[Start of section]

Paper: PMC12226282
Source: Rummagene, which extracts columns of genes from supplementary tables. Genes are given as human symbols even where the study used another organism, and not in the table's order.

Column: fonc-15-1533990.nxml-Table_1-Gene
Genes (50): A2M, ABCA1, AGPAT2, AKR1B1, BEX4, C1orf54, CALU, CCPG1, CD302, CD59, CHCHD10, CLEC11A, CPNE8, DAB2, DPP9, ELOVL1, ENG, ENPP2, FBXO6, GNB4, GPR34, GSN, GUSB, ITM2B, LRP12, LY96, MAF, MCRIP2, MFSD12, MLEC, MRPS25, NPC2, NRP1, NTAN1, OSBPL1A, PLBD2, PLXNC1, PTGES2, PTTG1IP, RNASE1, SLC35F6, SLC68A1, SNX29, SPRED1, ST14, TCN2, TIMP2, TPP1, UBE2E2, VEGFB

Column: fonc-15-1533990.nxml-Table_2-Gene
Genes (19): AKR1B1, BEX4, C1orf54, CALU, CD59, CPNE8, DPP9, ELOVL1, FBXO6, GSN, GUSB, LY96, MRPS25, NPC2, NRP1, NTAN1, PTTG1IP, RNASE1, TPP1

Column: Table1.docx-0-Gene
Genes (142): ABCD1, ACTN3, AFG1L, AK4, ANTKMT, ATP5F1A, ATP5F1B, ATP5F1C, ATP5F1D, ATP5F1E, ATP5ME, ATP5MF, ATP5MG, ATP5PB, ATP5PD, ATP5PF, ATP5PO, ATP7A, ATPSCKMT, BID, C2orf69, CCNB1, CDK1, CHCHD10, CHCHD2, COA6, COQ9, COX4I1, COX4I2, COX5A, COX5B, COX6A1, COX6A2, COX6B1, COX6B2, COX6C, COX7A1, COX7A2, COX7A2L, COX7B, COX7B2, COX7C, COX8A, COX8C, COXFA4, CYC1, CYCS, DGUOK, DLD, DNAJC15, DNAJC30, FXN, GHITM, ISCU, MACROH2A1, MLXIPL, MSH2, MT-ATP6, MT-ATP8, MT-CO1, MT-CO2, MT-CO3, MT-CYB, MT-ND1, MT-ND2, MT-ND3, MT-ND4, MT-ND4L, MT-ND5, MT-ND6, NDUFA1, NDUFA10, NDUFA11, NDUFA12, NDUFA13, NDUFA2, NDUFA3, NDUFA5, NDUFA6, NDUFA7, NDUFA8, NDUFA9, NDUFAB1, NDUFAF1, NDUFB1, NDUFB10, NDUFB11, NDUFB2, NDUFB3, NDUFB4, NDUFB5, NDUFB6, NDUFB7, NDUFB8, NDUFB9, NDUFC1, NDUFC2, NDUFC2-KCTD14, NDUFS1, NDUFS2, NDUFS3, NDUFS4, NDUFS5, NDUFS6, NDUFS7, NDUFS8, NDUFV1, NDUFV2, NDUFV3, NIPSNAP2, NUPR1, PARK7, PINK1, PPIF, RHOA, SDHA, SDHAF2, SDHB, SDHC, SDHD, SHMT2, SLC25A23, SLC25A33, SLC25A51, SNCA, STOML2, TAFAZZIN, TEFM, TMEM135, TNF, UQCC2, UQCC3, UQCR10, UQCR11, UQCRB, UQCRC1, UQCRC2, UQCRFS1, UQCRH, UQCRHL, UQCRQ, VCP
Paper: PMC8088666
Source: Rummagene, which extracts columns of genes from supplementary tables. Genes are given as human symbols even where the study used another organism, and not in the table's order.

Column: 12711_2021_634_MOESM3_ESM.xlsx-Table_S1-Unnamed_1
Caption: Additional file 3: Table S3. Positional candidate genes within LDHH regions. Table S3 summarizes all the protein coding genes that are located within the 11 LDHH regions extended by 1 Mb on each side. Genomic coordinates refer to the sheep reference genome v3.1. When available, gene information and association with autosomal recessive disorders in mammals are reported for each protein coding gene based on the following databases: NCBI Entrez: https://www.ncbi.nlm.nih.gov/Web/Search/entrezfs.html; MGI: www.informatics.jax.org; IMPC: https://www.mousephenotype.org); OMIM: Online Mendelian Inheritance in Man (https://omim.org) and OMIA: Online Mendelian Inheritance in Animal (https://omia.org)
Genes (340): AAAS, ABHD1, ACVR1B, ACVRL1, ADARB2, ADCY3, ADCY6, ADGRF3, AGBL5, ALK, AMHR2, ANKRD33, APBA2, AQP2, AQP5, AQP6, ARID3B, ARMC10, ARNT2, ASB8, ASIC1, ASXL2, ATAD2B, ATF1, ATG101, ATP5MC2, ATRAID, ATXN7L1, BABAM2, BCL2A1, BIN2, BTG1, C1QL4, CACNB3, CAD, CALCOCO1, CBX5, CCDC146, CCDC184, CCDC33, CCNT1, CDHR3, CDS2, CELA1, CEMIP, CEP83, CFAP161, CGREF1, CHGB, CIB4, CIMAP1C, CIMIP2C, CLIP4, CLK3, COL2A1, COMMD4, COPZ1, COX14, COX5A, CPE, CPLX3, CRADD, CRLS1, CSK, CSPG4, CTXND1, CYP11A1, CYP1A1, CYP1A2, DAZAP2, DDX23, DIP2B, DIP2C, DNAJC22, DNAJC27, DNAJC5G, DNMT3A, DPYSL5, DRC1, DRC2, EDC3, EEA1, EFCAB10, EFR3B, EIF2B4, EIF4B, EMILIN1, ENTREP2, ESPL1, FAH, FAIM2, FAM185A, FAM186A, FAM186B, FAM219B, FAN1, FBXL13, FERMT1, FGD6, FGL2, FKBP11, FKBP1B, FMNL3, FNDC4, FOSL2, GALNT6, GAREM2, GCKR, GPCPD1, GPD1, GPN1, GSAP, GTF3C2, GTPBP4, GTSF1, HADHA, HADHB, HIGD1C, HMG20A, HOXC10, HOXC11, HOXC12, HOXC13, HOXC4, HOXC5, HOXC6, HOXC8, HOXC9, IDI1, IFT172, IGFBP6, IL16, ISL2, ISLR, ISLR2, ITGA5, ITGB7, ITSN2, KANSL2, KCNH3, KCNK3, KHK, KIF3C, KLHL2, KLHL29, KMT2D, KMT2E, KRT1, KRT3, KRT4, KRT7, KRT71, KRT72, KRT73, KRT74, KRT75, KRT77, KRT78, KRT79, KRT8, KRT80, KRT82, KRT84, KRT85, KRTCAP3, LALBA, LARP4, LARP4B, LIMA1, LINGO1, LMAN1L, LMBR1L, LOXL1, LRRC17, LRRN4, LYLDT1, MAGI2, MAN2C1, MAP3K12, MAP9, MAPRE3, MCEE, MCRS1, MESD, METAP2, MFSD2B, MPHOSPH10, MPI, MPV17, MRPL42, MSMO1, MTMR10, MYG1, NAPEPLD, NCKAP1L, NCKAP5L, NCOA1, NDUFA12, NEIL1, NFE2, NOVA1, NPFF, NPY2R, NR2C1, NR4A1, NRBP1, NRG4, OR10AD1, OR5BS1, ORC5, OST4, OTOF, PCARE, PCBP2, PCNA, PCSK6, PDE1B, PEAK1, PFKM, PFKP, PFN4, PHTF2, PITRM1, PLB1, PLEKHG7, PLXNC1, PML, PMPCB, POMC, POU6F1, PPCDC, PPM1G, PPP1CB, PPP1R1A, PREB, PRKAG1, PRMT2IP, PRND, PRNP, PROKR2, PRPF40B, PRR13, PSMC2, PSTPIP1, PTPN12, PTPN9, PTRHD1, PUS7, RAB10, RACGAP1, RARG, RASSF2, RBKS, RBM46, RCN2, RELN, RHEBL1, RINT1, RND1, RSBN1L, SCAMP5, SCAPER, SCN8A, SELENOI, SEMA7A, SENP1, SF3B6, SHLD1, SIN3A, SLC23A2, SLC26A5, SLC30A3, SLC35F6, SLC4A1AP, SLC4A8, SLC5A6, SLC61A1, SMAGP, SMARCD1, SNRPA1, SNUPN, SNX17, SNX33, SOAT2, SOCS2, SP1, SPATA31H1, SPDYA, SPMIP11, SPRYD3, SRPK2, STARD5, STOML1, STRA6, STXBP6, SUPT7L, SYPL1, TARBP2, TARS3, TCF23, TFCP2, TJP1, TLL1, TLNRD1, TM2D3, TMBIM6, TMC3, TMCC3, TMDD1, TMEM192, TMEM214, TMEM230, TMEM266, TMEM60, TMPRSS12, TNS2, TOGARAM2, TP53I3, TRMT6, TRMT61B, TROAP, TRPM1, TSPAN3, TUBA1B, UBL7, UBXN2A, UCN, ULK3, USP44, VEZT, WDCP, WDR37, WDR43, WNT1, ZMYND11, ZNF385A, ZNF512, ZNF513, ZNF641, ZNF740
Paper: PMC13653196
Gene lists read by software from the paper's tables and supplementary files (Rummagene). Names were converted to human gene symbols, whatever the organism studied; row order is not kept.

Column: v1.xml-Table_1-Gene
Genes (7): CALM2, SCN5A, CALM3, KCNQ1, CALM1, TRDN, KCNH2
Paper: PMC9160208
Gene lists read by software from the paper's tables and supplementary files (Rummagene). Names were converted to human gene symbols, whatever the organism studied; row order is not kept.

Column: v1.xml-TABLE_1-Primer
Genes (6): THY1, PDPN, GAPDH, HPRT1, CSF1, CD14
Column: pone.0066911.s002.xls-Table_D-Human_Ensembl_Gene_ID
Caption: expression in the kidney were considered to be potential human kidney proteins in urine (**Table S2**)  The total human kidney origin proteins in urine.(XLS)  Click here for additional data file
Genes (612): SLC12A1, CA4, SERPINC1, COPA, NMT1, GOLPH3, SNX1, PGM3, TBC1D13, HSPA4, ACTR2, KIF5B, NUDT1, GAPDH, LARS1, ECPAS, EIF2S1, CAT, AARS1, PCBP1, RAB2A, PRKAR2A, ARRB1, GLRX3, SNX5, CALM1, CUL5, MGLL, ADSL, VCL, YWHAG, FKBP1A, SERPINB6, EIF4E, EIF3C, DPP3, LDHA, GMDS, PSMD1, FABP3, ANPEP, ALB, MYO1C, LRBA, RPL9, RBP4, OSTF1, ARL2, PPP2R1A, DPYS, MYG1, EIF5B, MYL12B, EIF3H, GDI2, PSAP, KIF1B, RACK1, TF, EPRS1, IDH2, PSAT1, PSMC1, CIAPIN1, HSP90AB1, CAPN1, FCSK, CNN3, NPC2, HARS1, MAPRE1, RPS21, NPEPPS, PSMA4, GGH, UTRN, GNAI2, LRP2, PSMD5, KYNU, UBL4A, ESD, THOP1, MYH9, PIGR, PPP5C, ARFGEF1, SNX2, YWHAZ, ANXA6, PKLR, NQO2, CHKB, CFL2, NAT1, MEP1A, AP3B1, AGA, SLC34A1, SAR1A, METAP1, PAICS, PRDX2, ASS1, UGP2, TPT1, NDRG1, BHMT, GYG1, PREP, AAMP, HRAS, UBE2L3, GNB2, IPO5, LTA4H, GSTM4, P4HB, GSR, BLVRA, ITGB1, DDT, RHOG, PCMT1, RAD23B, SOD3, EEF1D, YARS1, VPS28, ANXA13, NLN, PODXL, RO60, ASL, MPI, EIF2B1, CUL1, MAN2C1, GNAI1, PSMB5, ATP6V1B2, KRT19, HNRNPK, TGM2, DSTN, PIR, TUBB3, RAB18, ATP11A, SEPTIN7, ATP6V1B1, CASP7, VARS1, BLMH, AMBP, PSMA3, HSPA8, DDAH1, HSPA1B, FTCD, CAB39, PGM1, ALPL, FH, PSMC2, PABPC1, CCT5, COPS5, CDC37, ACO1, LDHB, LUM, GRB2, DNPEP, NME1-NME2, PLXDC2, NAP1L4, USP5, VWA5A, CRYL1, AFM, GM2A, AHSG, RPS8, PRDX5, PSMB6, ACTN4, HSPA2, PEBP1, PFKM, CLTC, ALDH1A1, GDI1, PPP2R1B, CNDP1, DNAJC13, GSTO1, COPS7A, NUDT2, PDXK, OTUB1, SEC23B, HSPA1A, ANKFY1, FGB, EIF4G1, WASHC5, MYH10, GPI, SULT1C2, SLK, RAB5C, GNMT, FAM151A, RBBP9, CCT8, PPIA, TUBA1C, XPNPEP2, GPT, AKR1A1, PTGES3, MPST, CUL3, ACP1, TUBB6, BST1, TUBB2A, AKR1C1, GCLC, RPS20, RNPEP, RAB11A, UROD, TLN1, NCKAP1, PSMD12, ATP6V1A, ATP6V1C1, EEA1, PSMB4, ACE, AP1G1, CHP1, ACTR1A, MERTK, NAMPT, SERPINA3, ADSS2, EIF2S3, UBA3, SDC4, PSMD6, HNRNPH1, TTR, NARS1, AHNAK, PGK1, PAFAH1B1, PRKCD, AKR1B1, SEMA4B, TALDO1, RAB5B, ALDOA, RSU1, NAPSA, PTGR1, SLC5A2, RPS6KA3, GNA11, FGA, NIF3L1, CAPG, EXOC4, C9, CDH16, NUDT5, PPME1, SERPINF1, PPM1A, CASP6, RPS3A, COPG1, FNTA, SLC2A5, ACMSD, RPL10, GALK1, ATP6V1F, TUBA4A, TPP2, CACYBP, TARS1, PSMB2, CHMP5, RAB23, ARL3, ABCE1, CA2, EIF3E, CAP1, MME, DMXL1, CRYZ, NQO1, NHERF1, CNDP2, PNP, ARPC2, PRDX6, PEPD, VAT1, EIF3B, DPP7, CFL1, DDAH2, RENBP, UMOD, CFB, NAGA, VIL1, LRP1, RPS4X, MSRA, MINDY3, RPS14, PPID, PRMT5, ATP6V1E1, STOM, PFN1, DNAJA1, STARD10, KHK, ANXA11, ITIH2, COMT, PSMD14, STAT1, KYAT1, SCRN2, SLC23A1, RAB21, PFKL, MAPK14, SEC24C, PTER, EGF, CORO7, TXNRD1, SAR1B, PLAA, EIF5, TCP1, SUGT1, PPIC, NSF, HSPA5, FKBP4, SORD, MVP, RGN, UBE2K, SRM, ZNF292, ATRN, EIF4A2, RBKS, STRAP, ALDOB, ANP32A, VPS35, IST1, ABCC4, SPR, ACY1, AP1M1, TXN, PSMD3, UBE2D2, IQGAP1, AKAP9, PSMA5, ATP6V1G1, GNPNAT1, ANXA5, APRT, GRN, CSRP2, ASPA, TBCB, PTPA, SHMT1, RABGGTA, PSMD4, USP15, DDX1, ALDH9A1, PITPNA, CBR1, KRT8, CAPNS1, PSMC5, GPD1L, DYNC1H1, PPP1CB, APPL1, ARCN1, ITPA, SARS1, IMPA2, ATP12A, UCHL1, CST3, IPO4, GRHPR, SULT2B1, CPNE3, MAP2K2, SLC1A1, TXNL1, GC, PABPC4, STX7, KPNB1, PROM1, UBE2G1, SLC5A1, MAPK3, AQP1, ATP6V0A4, CRP, NCKAP1L, TKT, SBDS, IDH1, DBNL, NAGK, OLA1, AGL, SELENBP1, IMPA1, APCS, TNPO2, ACOT2, ARPC1B, B2M, HPX, KRT2, GPD1, UAP1, EIF3A, STXBP2, VCP, UBXN1, COPB1, ACLY, ALDH7A1, CCT7, COASY, HAGH, ARSA, CDHR5, HPGD, CCS, ETF1, PMM2, DDB1, NANS, DAB2, NSFL1C, PSMC3, PFKP, PITPNB, GUK1, RPL23, SERPINB12, SPTAN1, HDAC6, SCIN, HPD, NUDT12, CAPN2, LANCL1, MAT2A, CUL4B, EEF1B2, MARS1, UBQLN2, PSMA7, ATP5F1B, LYPLA1, APOA4, MEMO1, LCMT1, PDCD6IP, GMFB, AGT, CDH1, GALM, USP14, EML2, ITIH3, METAP2, CORO1B, ATP6V0D1, CAPZA1, TNPO1, RPL13, HADH, CAPZB, FETUB, NCSTN, MYO6, NIT1, APOE, UFC1, NT5C2, GSTM3, UBA1, GGCT, HINT1, RPS18, GLO1, UGDH, MGAM, WDR1, FGG, SKP1, ATP6V0A1, CTH, SHPK, SEC24B, USP7, IDI1, AKR1C3, EEF2, PFAS, ITIH4, ADK, ATIC, CTSD, NME1, ENO1, TFRC, RAB5A, HAAO, PPM1B, YWHAE, SERPINA1, CUL2, GART, PAFAH1B2, CIAO2A, ANXA2, PSMB7, FBP1, MSN, CP, EIF3F, MTHFD1, CALB1, ROCK1, PSMB1, FLNB, PFDN1, PSMC4, HNRNPA2B1, DDX39B, AIMP1, GSTP1, SERPINB8, PKM, PSMD2, NAPA, HNRNPF, CCT3, F2, CLIC1, AKR7A2, AHCYL1, TPM4, PARVA, RPL15, CCT4, PCK1, PLS3, AP2A2, OGT, IDE, APEH, PARK7, RAB1A, CPQ, FARSB, PDXP, GNA13, PFDN2, EZR, RPL5, COPS2, BAX, AIMP2, RPS27A, PPP1CA, CRYAB, PAK2, MAPK1, TPI1, CAB39L, CYRIB

Column: pone.0066911.s002.xls-Table_E-Human_Ensembl_Gene_ID
Caption: expression in the kidney were considered to be potential human kidney proteins in urine (**Table S2**)  The total human kidney origin proteins in urine.(XLS)  Click here for additional data file
Genes (71): ADH1A, NUDT14, GSTA3, AKR1C4, FADD, GGPS1, XDH, EEF1E1, CSAD, NME3, PTS, MTHFS, ARHGAP26, RBM12, FBXO6, CTBP1, MACROD1, DNAJA4, EIF4G3, CDO1, DDX25, SLC6A18, PPAT, RPL19, AS3MT, PAFAH2, GSDME, FHL1, LRRC40, SPTBN4, TRNT1, DMXL2, DHFR, TPK1, SRR, SULT1B1, RPS6KA6, NANP, NAV2, NAE1, G3BP2, SYNE1, NAA15, HMBS, RABGGTB, RABEP1, UBR4, SDS, TPX2, PPP2CA, STAT4, WDR13, CLUH, CROT, FARSA, RPS6KA2, DGLUCY, CHUK, NAT2, OSGEP, AADAT, DAO, NBEA, EEFSEC, ADPRH, LDHC, PPP2R5D, RAD50, PHF3, ABCG2, ADRM1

[End of section]

• _Your instructions_
The answer must hold only the lines from the first line of the data through the line bearing "Column: Table1.docx-0-Gene", returned exactly.

• _Output of the exercise_
Paper: PMC12226282
Source: Rummagene, which extracts columns of genes from supplementary tables. Genes are given as human symbols even where the study used another organism, and not in the table's order.

Column: fonc-15-1533990.nxml-Table_1-Gene
Genes (50): A2M, ABCA1, AGPAT2, AKR1B1, BEX4, C1orf54, CALU, CCPG1, CD302, CD59, CHCHD10, CLEC11A, CPNE8, DAB2, DPP9, ELOVL1, ENG, ENPP2, FBXO6, GNB4, GPR34, GSN, GUSB, ITM2B, LRP12, LY96, MAF, MCRIP2, MFSD12, MLEC, MRPS25, NPC2, NRP1, NTAN1, OSBPL1A, PLBD2, PLXNC1, PTGES2, PTTG1IP, RNASE1, SLC35F6, SLC68A1, SNX29, SPRED1, ST14, TCN2, TIMP2, TPP1, UBE2E2, VEGFB

Column: fonc-15-1533990.nxml-Table_2-Gene
Genes (19): AKR1B1, BEX4, C1orf54, CALU, CD59, CPNE8, DPP9, ELOVL1, FBXO6, GSN, GUSB, LY96, MRPS25, NPC2, NRP1, NTAN1, PTTG1IP, RNASE1, TPP1

Column: Table1.docx-0-Gene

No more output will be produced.